Stop new duplicates at the door
Cleaning up duplicates is satisfying and temporary; the records regrow unless you close the doors that create them. Prevention is cheaper than cleanup by an order of magnitude.
- Check at entry. The most valuable place to catch a dupe is the instant a record is about to be created — a webform or manual add that warns "a contact with this email already exists" stops the dupe before it's born.
- Dedupe every import. Never bulk-import on top of live data without a match-and-merge pass. Catching dupes during the import is minutes; catching them next quarter is a project.
- Scan on a cadence. Even with locks on the doors, run a periodic duplicate scan — monthly is plenty — so the few that slip through never pile up. A monthly scan is a coffee's worth of time; a yearly one is a slog.
Let the CRM surface the candidates for you
The reason most teams live with duplicates is that finding them by hand is hopeless — you can't eyeball 4,000 contacts for near-matches. The job belongs to the system.

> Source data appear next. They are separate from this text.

Pathway: Flagellar assembly - Prevotella multiformis
KEGG pathway pmuf02040
Organism: Prevotella multiformis (Prokaryotes > Bacteria > Bacteroidota > Prevotella)
Only part of this genome's gene assignments is listed here.
Class: Cellular Processes > Cell motility

Genes
  rpoN (J4864_05300): RNA polymerase sigma-54 factor [K03092]
Pyrimidine degradation in Fontisphaera persica B-154

Genome GCF_024832785.1 (Verrucomicrobiota); 5 of 7 orthologous groups present.

- PncA, Ureidoacrylate amidohydrolase (COG1335; EC 3.5.1.110): NXS98_RS02920 (WP_283846969.1, 202 aa)
  (1) (Z)-3-ureidoacrylate + H2O + H(+) = (Z)-3-aminoacrylate + NH4(+) + CO2. (2) (Z)-2-methylureidoacrylate + H2O + H(+) = (Z)-2-methylaminoacrylate + NH4(+) + CO2
- RidA, Enamine deaminase RidA (COG0251; EC 3.5.99.10): NXS98_RS02880 (WP_283846961.1, 131 aa), NXS98_RS15005 (WP_283845843.1, 192 aa)
  (1) 2-iminobutanoate + H2O = 2-oxobutanoate + NH4(+). (2) 2-iminopropanoate + H2O = pyruvate + NH4(+)
- NfnB, Malonic semialdehyde reductase (COG0778; EC 1.1.1.298): NXS98_RS08715 (WP_283844574.1, 165 aa), NXS98_RS09300 (WP_283844686.1, 172 aa)
  3-hydroxypropanoate + NADP(+) = 3-oxopropanoate + NADPH + H(+)
- YdfG, 3-hydroxy acid dehydrogenase (COG4221; 1.1.1.298;EC 1.1.1.381): NXS98_RS05795 (WP_283847528.1, 238 aa), NXS98_RS13975 (WP_283845635.1, 269 aa), NXS98_RS15640 (WP_283845972.1, 243 aa)
  3-hydroxypropanoate + NADP(+) = 3-oxopropanoate + NADPH + H(+); L-allo-threonine + NADP(+) = aminoacetone + CO2 + NADPH
- RutF, NADH-flavin reductase (COG1853; EC 1.5.1.42): NXS98_RS05810 (WP_283847531.1, 189 aa)
  FMNH2 + NAD(+) = FMN + NADH + 2 H(+)
Not found in this genome: SsuD (COG2141), UraA (COG2233)
Organism: Amygdalobacter indicium CHIC02 1186E3-8, genome GCF_029101565.1 (Clostridia); 4 of 7 orthologous groups of one pathway present.

- PncA, Ureidoacrylate amidohydrolase (COG1335; EC 3.5.1.110): PYS61_RS01870 (WP_315571991.1, 213 aa)
- RidA, Enamine deaminase RidA (COG0251; EC 3.5.99.10): PYS61_RS01060 (WP_315571884.1, 130 aa)
- NfnB, Malonic semialdehyde reductase (COG0778; EC 1.1.1.298): PYS61_RS03825 (WP_315571112.1, 315 aa), PYS61_RS04605 (WP_315571282.1, 165 aa)
- UraA, Xanthine/uracil permease (COG2233): PYS61_RS00445 (WP_315568245.1, 452 aa), PYS61_RS03420 (WP_315570253.1, 441 aa)
Not found in this genome: SsuD (COG2141), YdfG (COG4221), RutF (COG1853)

Pathway or system: Pyrimidine degradation.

In Hitt CRM, duplicate detection surfaces likely matches automatically by the stable keys that actually work — the same email across two contacts, the same company domain across two accounts — so the candidates come to you instead of hiding in a list nobody scrolls. You confirm the real matches and merge them into a single contact whose timeline holds every note, task, and deal from both, so the relationship's history reassembles instead of scattering. Because lifecycle stage and lead score are derived from real activity on the record, a merged contact immediately reflects the combined history — and your reports stop double-counting one customer as two. Keeping the database deduped is what keeps every number built on top of it — pipeline coverage, win rate, contact totals — honest.
The one-sentence version
Duplicates are created at the point of entry and quietly corrupt every report and relationship built on top of them, so you fix them by matching on a stable key rather than a name (email for people, domain for companies), letting the system surface candidates for a human to confirm, merging rather than deleting so no note or deal is lost, and then closing the doors — check at entry, dedupe every import, scan monthly — so the cleanup you just did stays done.